Many politicians believe the public, “not just the cabinet” should be given full access to all of the facts.

Which MPs Are Objecting?

Labour, obviously – but worryingly for ministers, Jeremy Corbyn’s party says it has the support of the DUP, who prop up the government in the Commons, as well as the SNP and the Liberal Democrats.  Many Tory MPs are also demanding to see the advice.

In his weekly column in The Daily Telegraph, former foreign secretary Boris Johnson said it was a “scandal” that ministers were withholding the full information.

“It is outrageous that the public should be prevented from knowing the full legal implications of this appalling deal – when it is their rights, their freedoms, their hard-won suffrage, that are about to be bartered away,” he said.

What Are They Going To Do?

Disgruntled MPs could initiate proceedings against the government for contempt of parliament.

Under Commons rules, if the Speaker allows a contempt motion to go before the House and the vote is carried, it would then be referred to the Committee of Privileges.

John Bercow warned ministers of the risks last week, telling Starmer that he was “free to write to me as early as he likes to suggest that the House has seen or is about to be subject to a contempt and seeking precedence for a motion to deal with it” following the announcement that the advice would not be released.

The Speaker added: “It will be for me to decide, and I will not linger, whether there is an arguable case that a contempt has been committed and therefore whether an appropriate motion should be put urgently before the House.” 

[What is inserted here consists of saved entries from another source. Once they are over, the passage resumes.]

Clusters of the STRING functional association network
Organism: Streptomyces nodosus

Structural constituent of ribosome: rplT, rpmI, rpsT, rpmA, rplU, rplY, rplI, rpsR, rpsF, rpmH, rpmG-2, rplL, rpsG, fusA, rplD, rplW, rplV, rpmC, rplN, rpsN, rplF, rplR, rpmJ, rplQ, rplM, rpsI, rpmE, rpmB-2, rpsP, rplS, frr, rpsO, rpmF-2
Mixed, incl. Dioxin degradation, and Epoxide hydrolase-like: AJE40155.1, AJE41193.1, AJE42965.1, AJE42966.1, AJE42967.1, AJE42968.1, AJE42969.1, AJE43836.1, AJE43837.1, AJE44248.1, AJE44249.1
Dioxin degradation, and 3-tRNA processing endoribonuclease activity: AJE42965.1, AJE42966.1, AJE42967.1, AJE42968.1, AJE42969.1
Structural constituent of ribosome: rplT, rpmI, rpsT, rpmA, rplU, rplY, rplI, rpsR, rpsF, rpmH, rpmG-2, rpsG, rplD, rplW, rplV, rpmC, rplN, rpsN, rplF, rplR, rpmJ, rplQ, rpmE, rpmB-2, rpsP, rplS, rpsO, rpmF-2
Mixed, incl. HipA-like kinase, and Tetratricopeptide TPR-4: AJE39613.1, AJE39616.1, AJE39617.1, AJE39618.1, AJE39619.1
Structural constituent of ribosome: rplT, rpmI, rpsT, rpmA, rplU, rplY, rpmH, rpmG-2, rpsG, rplD, rplW, rplV, rpmC, rplN, rpsN, rplF, rpmJ, rplQ, rpmE, rpmB-2, rpsP, rplS, rpsO
Citrate cycle (TCA cycle), and Oxidoreductase activity, acting on the CH-NH2 group of donors, NAD or NADP as acceptor: AJE38874.1, AJE39433.1, sdhA, AJE39435.1, AJE39495.1, AJE39512.1, AJE39779.1, gltD, gltD1, AJE40230.1, AJE40764.1, AJE41042.1, AJE41195.1, AJE41422.1, AJE41950.1, AJE41951.1, AJE42004.1, sucC, sucD, mdh, AJE42142.1, AJE42143.1, AJE42144.1, AJE42145.1, AJE42256.1, aspA, AJE42298.1, AJE42357.1, AJE42512.1, acnA, AJE43432.1, fumC, AJE43793.1, AJE43794.1, AJE43920.1, AJE44259.1, AJE44408.1
Citrate cycle (TCA cycle): AJE39433.1, sdhA, AJE39435.1, AJE39512.1, AJE41195.1, sucC, sucD, mdh, AJE42142.1, AJE42143.1, AJE42144.1, AJE42145.1, aspA, AJE42298.1, AJE43432.1, fumC, AJE44259.1, AJE44408.1
Mixed, incl. Fumarate reductase/succinate dehydrogenase, transmembrane subunit, and CoA-ligase: AJE39433.1, sdhA, AJE39435.1, AJE39512.1, sucC, sucD, AJE42142.1, AJE42143.1, AJE42144.1, AJE42145.1
Succinate dehydrogenase/Fumarate reductase transmembrane subunit, and Fumarate reductase flavoprotein C-term: AJE39433.1, AJE39512.1, AJE42143.1, AJE42144.1, AJE42145.1
CoA-ligase, and Fumarate reductase flavoprotein C-term: sdhA, AJE39435.1, sucC, sucD, AJE42142.1
Mixed, incl. Fumarate hydratase activity, and Citrate synthase active site: AJE41195.1, mdh, aspA, AJE42298.1, AJE43432.1, fumC
Mixed, incl. Glutamate synthase activity, and 7Fe ferredoxin: AJE38874.1, AJE39495.1, gltD, gltD1, AJE40230.1, AJE41042.1, AJE41950.1, AJE41951.1, AJE42004.1, AJE42357.1, AJE42512.1, AJE43920.1
2-oxoglutarate synthase activity, and 7Fe ferredoxin: AJE39495.1, AJE41042.1, AJE41950.1, AJE41951.1, AJE42357.1
Mixed, incl. Oxidoreductase activity, acting on the aldehyde or oxo group of donors, disulfide as acceptor, and Biotin-requiring enzyme: AJE39405.1, AJE40366.1, AJE40367.1, AJE40368.1, AJE40370.1, AJE40531.1, AJE40573.1, AJE40922.1, prs, ppc, AJE41600.1, AJE41601.1, AJE41602.1, AJE41611.1, AJE41612.1, AJE41613.1, AJE42210.1, pckG, AJE42313.1, AJE42314.1, kgd, AJE43276.1, AJE44307.1, AJE44308.1
Oxidoreductase activity, acting on the aldehyde or oxo group of donors, disulfide as acceptor, and e3 binding domain: AJE39405.1, AJE40366.1, AJE40367.1, AJE40368.1, AJE40370.1, AJE40531.1, prs, AJE41600.1, AJE41601.1, AJE41602.1, AJE41611.1, AJE41612.1, AJE41613.1, AJE42210.1, kgd, AJE44307.1, AJE44308.1
Oxidoreductase activity, acting on the aldehyde or oxo group of donors, disulfide as acceptor, and Lipoyl: AJE39405.1, AJE40367.1, prs, AJE41600.1, AJE41601.1, AJE41602.1, AJE41611.1, AJE41612.1, AJE41613.1, AJE42210.1, kgd
2-oxo acid dehydrogenase, lipoyl-binding site, and Dehydrogenase, E1 component: AJE40367.1, AJE41611.1, AJE41612.1, AJE41613.1, AJE42210.1, kgd
Oxidoreductase activity, acting on the aldehyde or oxo group of donors, disulfide as acceptor, and e3 binding domain: AJE40366.1, AJE40368.1, AJE40370.1, AJE44307.1, AJE44308.1
Phosphoenolpyruvate carboxykinase activity, and Pyruvate phosphate dikinase, AMP/ATP-binding: AJE40573.1, ppc, pckG, AJE42313.1, AJE42314.1, AJE43276.1
Glyoxylate cycle, and Microbody: AJE40092.1, AJE40902.1, AJE44002.1, AJE44003.1, AJE44221.1
Mixed, incl. Aldehyde dehydrogenase domain, and Taurine and hypotaurine metabolism: AJE38760.1, AJE38837.1, AJE38858.1, AJE39699.1, AJE39939.1, AJE40384.1, AJE40408.1, proA, proB, AJE40755.1, AJE41106.1, acsA, AJE41794.1, AJE41795.1, proC, AJE42195.1, AJE42196.1, AJE42197.1, ackA, AJE42581.1, AJE42659.1, AJE42660.1, AJE42760.1, AJE42771.1, AJE42778.1, AJE42780.1, AJE43170.1, AJE43201.1, AJE43205.1, AJE43225.1, AJE43476.1, AJE43749.1, AJE43750.1, AJE43771.1, AJE43833.1, AJE43834.1, AJE44309.1
Aldehyde dehydrogenase, cysteine active site, and acetyl-CoA metabolic process: AJE38837.1, AJE38858.1, AJE40755.1, AJE41106.1, acsA, AJE41794.1, AJE42195.1, AJE42196.1, AJE42197.1, ackA, AJE42581.1, AJE42760.1, AJE42771.1, AJE42780.1, AJE43170.1, AJE43225.1, AJE43476.1, AJE43749.1, AJE43750.1
Mixed, incl. acetyl-CoA metabolic process, and 3-hydroxyisobutyrate dehydrogenase-related: AJE38837.1, AJE40755.1, AJE41106.1, acsA, AJE41794.1, ackA, AJE42581.1, AJE42780.1, AJE43170.1, AJE43225.1, AJE43476.1
acetyl-CoA metabolic process: acsA, ackA, AJE42581.1, AJE42780.1, AJE43170.1
3-hydroxyisobutyrate dehydrogenase-related, and Methylmalonate-semialdehyde dehydrogenase: AJE38837.1, AJE40755.1, AJE41106.1, AJE43225.1, AJE43476.1
Mixed, incl. Proline metabolic process, and Ammonia ligase activity: AJE38760.1, AJE39699.1, AJE39939.1, AJE40384.1, AJE40408.1, proA, proB, AJE41795.1, proC, AJE42659.1, AJE42660.1, AJE42778.1, AJE43201.1, AJE43205.1, AJE43771.1, AJE43833.1, AJE43834.1, AJE44309.1
Mixed, incl. Ammonia ligase activity, and Peptide catabolic process: AJE38760.1, AJE39699.1, AJE39939.1, AJE40384.1, AJE40408.1, AJE41795.1, AJE42778.1, AJE43201.1, AJE43205.1, AJE43771.1, AJE44309.1
Gamma-aminobutyric acid metabolic process, and Glutamate catabolic process: AJE38760.1, AJE39939.1, AJE41795.1, AJE42778.1, AJE43205.1
Ammonia ligase activity, and Peptide catabolic process: AJE40384.1, AJE40408.1, AJE43201.1, AJE43771.1, AJE44309.1
Proline metabolic process: proA, proB, proC, AJE42659.1, AJE42660.1
Branched-chain amino acid biosynthetic process, and Threonine synthase-like: amphORF2, AJE40114.1, leuA, AJE40783.1, AJE41261.1, AJE41822.1, ilvD, AJE42238.1, AJE42523.1, AJE42524.1, thrB, AJE42652.1, AJE42653.1, ilvC, leuB, AJE42662.1, AJE42669.1, leuC, leuD, AJE43155.1, AJE44140.1
Branched-chain amino acid biosynthesis, and Valine biosynthetic process: amphORF2, AJE40114.1, leuA, AJE40783.1, ilvD, AJE42652.1, AJE42653.1, ilvC, leuB, AJE42662.1, AJE42669.1, leuC, leuD, AJE43155.1, AJE44140.1
Branched-chain amino acid biosynthesis: leuA, ilvD, AJE42652.1, AJE42653.1, ilvC, leuB, AJE42669.1, leuC, leuD, AJE43155.1
Branched-chain amino acid biosynthesis: leuA, ilvD, AJE42652.1, AJE42653.1, ilvC
Threonine biosynthetic process, and L-threonine ammonia-lyase activity: AJE41261.1, AJE41822.1, AJE42238.1, AJE42523.1, AJE42524.1, thrB
One-carbon metabolic process, and Serine family amino acid metabolic process: folD, purU-2, AJE38821.1, AJE38822.1, AJE38835.1, AJE38905.1, AJE39372.1, gcvP, AJE39713.1, fmt, metK, AJE39890.1, AJE40017.1, AJE40301.1, ahcY, AJE41033.1, AJE41123.1, serC, AJE41520.1, folD-2, glyA, AJE42234.1, glyA-2, AJE42615.1, glyA-3, gcvH, gcvT, AJE42655.1, AJE43144.1, metE, AJE43973.1, AJE44423.1
Hydroxymethyl-, formyl- and related transferase activity, and Tetrahydrofolate interconversion: folD, purU-2, AJE38821.1, AJE38822.1, gcvP, AJE39713.1, fmt, AJE40017.1, AJE41123.1, serC, folD-2, glyA, glyA-2, AJE42615.1, glyA-3, gcvH, gcvT, AJE42655.1, AJE44423.1
Serine family amino acid catabolic process, and Serine biosynthesis: purU-2, AJE38821.1, AJE38822.1, gcvP, AJE40017.1, serC, glyA, glyA-2, AJE42615.1, glyA-3, gcvH, gcvT, AJE42655.1
Serine family amino acid catabolic process: gcvP, glyA, AJE42615.1, glyA-3, gcvH, gcvT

If the committee rules a contempt has occurred, it can recommend a suitable punishment which is then put back to MPs to agree.

In theory, the most severe penalty is expulsion from the House, although the prospects of that happening would appear remote.

Another punishment is being locked up in the small prison cell in the base of the tower that holds Big Ben, but that hasn’t been handed out since MP Charles Bradlaugh was imprisoned in the 1880s.

Lesser punishments include a fine, or imprisonment in a regular jail.

Will It Be Entertaining?

Yes. Attorney General Geoffrey Cox is the gent who warmed-up the stage for May at the Tory Conference earlier this year, wowing the crowd and much of the public with his speech.

His description of the UK even included a few lines of Milton:

“Methinks I see in my mind a noble and puissant nation rousing herself like a strong man after sleep, and shaking her invincible locks.”

What Else Do I Need To Know?

May’s chief Brexit adviser secretly warned her that the Northern Ireland backstop agreed in her deal with Brussels was a “bad outcome” for Britain, it has been reported.

In a letter to the prime minister, Oliver Robbins said the backstop, intended to prevent the return of a hard border with the Republic, would mean the imposition of regulatory checks between the North and the rest of the UK, according to The Daily Telegraph.